[[ Exercise data open ]]

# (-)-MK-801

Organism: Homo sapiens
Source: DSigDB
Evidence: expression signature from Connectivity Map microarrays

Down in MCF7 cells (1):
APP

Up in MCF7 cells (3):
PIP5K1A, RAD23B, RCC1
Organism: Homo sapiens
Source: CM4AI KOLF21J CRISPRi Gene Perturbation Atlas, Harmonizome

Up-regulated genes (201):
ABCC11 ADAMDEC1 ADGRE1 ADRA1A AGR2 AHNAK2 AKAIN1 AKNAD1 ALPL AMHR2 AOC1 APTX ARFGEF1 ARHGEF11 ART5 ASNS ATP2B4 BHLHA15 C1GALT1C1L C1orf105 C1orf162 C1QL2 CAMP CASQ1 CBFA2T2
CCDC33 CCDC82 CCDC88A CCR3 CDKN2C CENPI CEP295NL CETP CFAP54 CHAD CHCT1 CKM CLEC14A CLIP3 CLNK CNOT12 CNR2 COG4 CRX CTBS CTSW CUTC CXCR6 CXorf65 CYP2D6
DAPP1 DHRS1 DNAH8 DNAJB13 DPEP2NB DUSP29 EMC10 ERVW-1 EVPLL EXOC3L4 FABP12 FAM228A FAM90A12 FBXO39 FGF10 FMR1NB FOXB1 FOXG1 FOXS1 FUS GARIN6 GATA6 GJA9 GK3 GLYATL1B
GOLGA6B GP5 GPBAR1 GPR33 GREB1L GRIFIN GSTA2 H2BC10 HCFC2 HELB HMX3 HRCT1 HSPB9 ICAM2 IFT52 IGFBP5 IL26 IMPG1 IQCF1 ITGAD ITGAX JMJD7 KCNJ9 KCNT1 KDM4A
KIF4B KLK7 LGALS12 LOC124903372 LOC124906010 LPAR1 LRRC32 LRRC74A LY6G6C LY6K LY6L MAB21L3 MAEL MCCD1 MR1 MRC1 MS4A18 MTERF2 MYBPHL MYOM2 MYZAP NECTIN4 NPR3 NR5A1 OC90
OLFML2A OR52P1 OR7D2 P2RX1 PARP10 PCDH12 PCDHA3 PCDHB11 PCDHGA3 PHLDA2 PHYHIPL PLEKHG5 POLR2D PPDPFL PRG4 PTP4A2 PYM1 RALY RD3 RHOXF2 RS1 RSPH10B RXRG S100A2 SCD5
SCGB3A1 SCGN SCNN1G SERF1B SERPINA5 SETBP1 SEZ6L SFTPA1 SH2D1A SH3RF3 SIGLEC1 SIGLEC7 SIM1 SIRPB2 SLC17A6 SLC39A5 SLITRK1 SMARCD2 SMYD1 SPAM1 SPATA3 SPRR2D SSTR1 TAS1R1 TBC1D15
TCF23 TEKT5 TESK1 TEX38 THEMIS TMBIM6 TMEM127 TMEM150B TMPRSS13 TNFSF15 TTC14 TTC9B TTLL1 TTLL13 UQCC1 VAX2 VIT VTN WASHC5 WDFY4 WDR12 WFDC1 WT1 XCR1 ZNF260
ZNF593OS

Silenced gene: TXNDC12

[[ Exercise data closed ]]
[[ Exercise data open ]]

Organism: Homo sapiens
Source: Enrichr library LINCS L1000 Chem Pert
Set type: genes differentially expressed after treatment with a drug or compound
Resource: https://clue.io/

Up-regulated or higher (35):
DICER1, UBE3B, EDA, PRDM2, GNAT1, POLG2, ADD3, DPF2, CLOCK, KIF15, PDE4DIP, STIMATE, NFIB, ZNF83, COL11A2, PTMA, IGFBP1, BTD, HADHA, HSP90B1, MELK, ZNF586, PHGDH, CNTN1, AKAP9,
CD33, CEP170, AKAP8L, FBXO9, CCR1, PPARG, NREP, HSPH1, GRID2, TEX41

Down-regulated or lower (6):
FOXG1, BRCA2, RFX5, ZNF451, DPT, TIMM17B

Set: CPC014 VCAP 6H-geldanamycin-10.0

[[ Exercise data closed ]]
[[ Exercise data open ]]

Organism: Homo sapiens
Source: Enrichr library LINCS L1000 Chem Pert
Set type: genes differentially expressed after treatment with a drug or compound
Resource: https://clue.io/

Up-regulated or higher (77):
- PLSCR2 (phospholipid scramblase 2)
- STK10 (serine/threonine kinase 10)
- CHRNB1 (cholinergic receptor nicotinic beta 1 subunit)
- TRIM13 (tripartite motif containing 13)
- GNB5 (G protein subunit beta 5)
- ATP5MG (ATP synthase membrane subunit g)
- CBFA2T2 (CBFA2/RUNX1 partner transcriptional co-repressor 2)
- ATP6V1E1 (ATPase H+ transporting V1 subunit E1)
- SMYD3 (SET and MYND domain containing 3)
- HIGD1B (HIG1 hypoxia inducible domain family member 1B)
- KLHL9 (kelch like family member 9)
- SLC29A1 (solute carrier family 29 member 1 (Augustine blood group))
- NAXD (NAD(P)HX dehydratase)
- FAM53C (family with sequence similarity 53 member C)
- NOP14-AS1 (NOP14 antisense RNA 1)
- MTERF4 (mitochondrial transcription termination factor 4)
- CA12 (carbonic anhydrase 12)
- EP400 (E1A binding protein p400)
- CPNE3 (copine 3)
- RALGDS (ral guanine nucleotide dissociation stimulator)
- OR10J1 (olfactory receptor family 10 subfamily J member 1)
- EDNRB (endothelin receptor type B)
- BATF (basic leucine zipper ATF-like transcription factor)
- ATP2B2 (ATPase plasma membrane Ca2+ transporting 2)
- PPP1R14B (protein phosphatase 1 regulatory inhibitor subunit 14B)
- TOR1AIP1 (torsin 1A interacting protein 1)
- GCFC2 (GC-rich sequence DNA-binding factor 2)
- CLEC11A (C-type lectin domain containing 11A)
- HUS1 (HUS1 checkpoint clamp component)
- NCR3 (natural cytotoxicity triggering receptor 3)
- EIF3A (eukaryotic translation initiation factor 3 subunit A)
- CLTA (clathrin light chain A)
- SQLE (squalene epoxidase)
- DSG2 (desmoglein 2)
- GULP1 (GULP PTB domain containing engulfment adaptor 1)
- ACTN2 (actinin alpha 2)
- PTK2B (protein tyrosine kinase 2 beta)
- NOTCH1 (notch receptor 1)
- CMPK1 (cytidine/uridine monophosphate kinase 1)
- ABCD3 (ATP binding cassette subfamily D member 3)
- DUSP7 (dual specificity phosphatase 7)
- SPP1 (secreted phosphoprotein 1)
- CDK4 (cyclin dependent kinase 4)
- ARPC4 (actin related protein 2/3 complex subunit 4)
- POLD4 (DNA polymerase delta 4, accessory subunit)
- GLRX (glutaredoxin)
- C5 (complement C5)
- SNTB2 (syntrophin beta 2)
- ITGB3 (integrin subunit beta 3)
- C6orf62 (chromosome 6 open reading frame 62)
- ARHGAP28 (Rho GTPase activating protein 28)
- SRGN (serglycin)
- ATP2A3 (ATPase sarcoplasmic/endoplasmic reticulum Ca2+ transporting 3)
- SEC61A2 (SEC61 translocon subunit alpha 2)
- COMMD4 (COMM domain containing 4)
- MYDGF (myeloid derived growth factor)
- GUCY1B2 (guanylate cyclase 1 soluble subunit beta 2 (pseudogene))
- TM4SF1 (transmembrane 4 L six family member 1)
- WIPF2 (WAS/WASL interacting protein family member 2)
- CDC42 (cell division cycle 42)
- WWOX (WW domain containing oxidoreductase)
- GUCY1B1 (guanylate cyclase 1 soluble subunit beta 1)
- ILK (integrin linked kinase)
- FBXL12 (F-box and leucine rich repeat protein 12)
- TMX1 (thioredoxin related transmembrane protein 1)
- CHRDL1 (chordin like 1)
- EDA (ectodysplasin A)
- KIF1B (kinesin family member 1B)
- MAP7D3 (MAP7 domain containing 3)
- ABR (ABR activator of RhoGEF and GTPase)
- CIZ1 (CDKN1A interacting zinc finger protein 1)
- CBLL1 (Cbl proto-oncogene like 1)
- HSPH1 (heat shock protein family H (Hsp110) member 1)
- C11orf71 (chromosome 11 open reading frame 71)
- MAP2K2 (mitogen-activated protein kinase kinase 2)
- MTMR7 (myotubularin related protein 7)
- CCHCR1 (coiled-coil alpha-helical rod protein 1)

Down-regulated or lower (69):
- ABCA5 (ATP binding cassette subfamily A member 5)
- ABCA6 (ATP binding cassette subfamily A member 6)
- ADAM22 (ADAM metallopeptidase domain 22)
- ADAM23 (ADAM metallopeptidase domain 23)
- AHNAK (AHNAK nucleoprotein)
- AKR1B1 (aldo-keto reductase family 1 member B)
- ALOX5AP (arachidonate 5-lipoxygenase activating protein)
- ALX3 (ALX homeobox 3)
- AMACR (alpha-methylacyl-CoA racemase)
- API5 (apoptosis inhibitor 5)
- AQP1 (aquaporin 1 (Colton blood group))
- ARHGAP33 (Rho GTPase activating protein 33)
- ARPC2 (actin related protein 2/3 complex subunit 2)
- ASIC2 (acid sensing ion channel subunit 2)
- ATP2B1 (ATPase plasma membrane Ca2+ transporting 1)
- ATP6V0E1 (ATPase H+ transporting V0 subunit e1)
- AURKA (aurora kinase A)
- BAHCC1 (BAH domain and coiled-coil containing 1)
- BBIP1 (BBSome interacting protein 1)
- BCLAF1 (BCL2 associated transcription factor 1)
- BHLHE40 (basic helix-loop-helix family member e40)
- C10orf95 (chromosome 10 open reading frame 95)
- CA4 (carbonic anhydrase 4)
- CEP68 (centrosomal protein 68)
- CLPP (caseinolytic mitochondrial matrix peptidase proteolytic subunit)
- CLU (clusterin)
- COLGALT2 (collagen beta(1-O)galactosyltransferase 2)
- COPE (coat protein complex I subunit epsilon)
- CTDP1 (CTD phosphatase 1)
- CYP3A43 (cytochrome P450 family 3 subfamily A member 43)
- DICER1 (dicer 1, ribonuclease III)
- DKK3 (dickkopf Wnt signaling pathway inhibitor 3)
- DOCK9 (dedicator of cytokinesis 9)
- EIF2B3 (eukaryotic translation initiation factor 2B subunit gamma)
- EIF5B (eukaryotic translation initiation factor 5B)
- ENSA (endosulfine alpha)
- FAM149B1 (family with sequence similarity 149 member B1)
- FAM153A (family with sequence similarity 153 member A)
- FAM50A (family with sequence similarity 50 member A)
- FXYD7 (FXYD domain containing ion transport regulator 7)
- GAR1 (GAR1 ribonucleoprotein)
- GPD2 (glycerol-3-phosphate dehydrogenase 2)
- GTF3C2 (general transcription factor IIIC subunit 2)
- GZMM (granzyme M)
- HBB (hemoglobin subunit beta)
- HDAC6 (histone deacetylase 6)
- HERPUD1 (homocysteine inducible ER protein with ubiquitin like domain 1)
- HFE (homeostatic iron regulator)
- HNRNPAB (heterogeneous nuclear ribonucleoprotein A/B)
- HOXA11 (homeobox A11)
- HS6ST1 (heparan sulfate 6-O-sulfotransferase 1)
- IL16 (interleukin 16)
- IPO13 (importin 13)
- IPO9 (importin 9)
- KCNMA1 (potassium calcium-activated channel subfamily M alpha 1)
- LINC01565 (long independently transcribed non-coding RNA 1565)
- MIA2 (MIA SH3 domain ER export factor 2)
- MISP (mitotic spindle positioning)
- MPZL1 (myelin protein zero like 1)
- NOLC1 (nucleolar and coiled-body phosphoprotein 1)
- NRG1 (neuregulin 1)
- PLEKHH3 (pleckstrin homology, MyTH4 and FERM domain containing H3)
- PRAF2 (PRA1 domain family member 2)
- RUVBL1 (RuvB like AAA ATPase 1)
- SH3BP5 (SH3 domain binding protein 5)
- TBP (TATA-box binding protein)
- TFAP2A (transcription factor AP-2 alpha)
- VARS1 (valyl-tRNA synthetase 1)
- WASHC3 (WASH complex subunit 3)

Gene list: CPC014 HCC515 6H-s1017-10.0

[[ Exercise data closed ]]

→ Work order
Among the records above, extract exactly the lines from the line with "- ALOX5AP (arachidonate" to the line with "- CLU (clusterin)", both lines included, and leave out the rest.

→ Result of this exercise
- ALOX5AP (arachidonate 5-lipoxygenase activating protein)
- ALX3 (ALX homeobox 3)
- AMACR (alpha-methylacyl-CoA racemase)
- API5 (apoptosis inhibitor 5)
- AQP1 (aquaporin 1 (Colton blood group))
- ARHGAP33 (Rho GTPase activating protein 33)
- ARPC2 (actin related protein 2/3 complex subunit 2)
- ASIC2 (acid sensing ion channel subunit 2)
- ATP2B1 (ATPase plasma membrane Ca2+ transporting 1)
- ATP6V0E1 (ATPase H+ transporting V0 subunit e1)
- AURKA (aurora kinase A)
- BAHCC1 (BAH domain and coiled-coil containing 1)
- BBIP1 (BBSome interacting protein 1)
- BCLAF1 (BCL2 associated transcription factor 1)
- BHLHE40 (basic helix-loop-helix family member e40)
- C10orf95 (chromosome 10 open reading frame 95)
- CA4 (carbonic anhydrase 4)
- CEP68 (centrosomal protein 68)
- CLPP (caseinolytic mitochondrial matrix peptidase proteolytic subunit)
- CLU (clusterin)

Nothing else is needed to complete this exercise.